Diminution du nombre de cas de tuberculose dans le monde en 2009

Publié le 24 nov. 2010 à 11h41

Biographie

- Professeur agrégé enseignant à l'École du Val-de-Grâce et à l'Université de Bordeaux.

Liens d'intérêt

- Aucune perception de rémunération ou de tout autre avantage de l'industrie pharmaceutique.
- Aucun investissement financier dans une firme pharmaceutique.
- Aucune participation à des études cliniques de vaccins.
- Aucune rémunération ou avantages reçus de l'industrie pharmaceutique.
- Déclaration mise à jour le 18 novembre 2019.

En 2009, l’incidence de la tuberculose dans le monde était estimée à 9,4 millions nouveaux cas (8,9 à 9,9 millions), et la prévalence de cette maladie était estimée à 14 millions (12 à 16 millions). Le taux de l'incidence annuelle mondiale (137 cas pour 100 000 personnes) a donc diminué, après avoir atteint un record de 142 pour 100 000 personnes en 2004.

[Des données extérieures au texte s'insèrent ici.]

# holo

Organism: Homo sapiens
Source: Harmonizome dataset GeneRIF Biological Term Annotations
Set type: biological term
Association: gene-biological term associations from literature-supported statements describing functions of genes
Measurement: association by literature curation

Genes (9):
CYP2C19, CYP3A4, FABP1, FABP6, FDX2, GLRX3, RBP2, SOD1, TF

La plupart des cas sont survenus en Afrique, en Asie du Sud-Est et dans le Pacifique occidental. Les personnes vivant avec le VIH représentaient entre 11 et 13 % de l'ensemble des nouveaux cas de tuberculose et vivaient pour la plupart en Afrique. 

En 2009, 1,7 millions de personnes (dont 380 000 femmes) ont perdu la vie des suites de la tuberculose, dont 380 000 vivant avec le VIH, soit 4 700 morts par jour. Le taux de mortalité dû à la tuberculose a chuté de 35 % depuis 1990.

L’Organisation mondiale de la santé (OMS) estime à 440 000 les nouveaux cas et à 150 000 le nombre de décès dus à la tuberculose multirésistante en 2008. En 2009, les patients atteints de tuberculose multirésistante représentaient 3,3 % des nouveaux cas. En 2010, les données collectées par l'OMS font état des plus hautes proportions de cas de tuberculose multirésistante jamais enregistrés, avec des records de 28 % des nouveaux cas dans certaines parties de l'ex-Union soviétique. Cinquante-huit pays ont recensé des cas confirmés.

Le taux de mortalité de la tuberculose à l'échelle mondiale a chuté d'environ 35 % entre 1990 et 2009, et la cible d'une réduction de 50 % d'ici 2015 pourra être atteinte si la baisse du taux actuel se poursuit. 

Source : Organisation mondiale de la santé.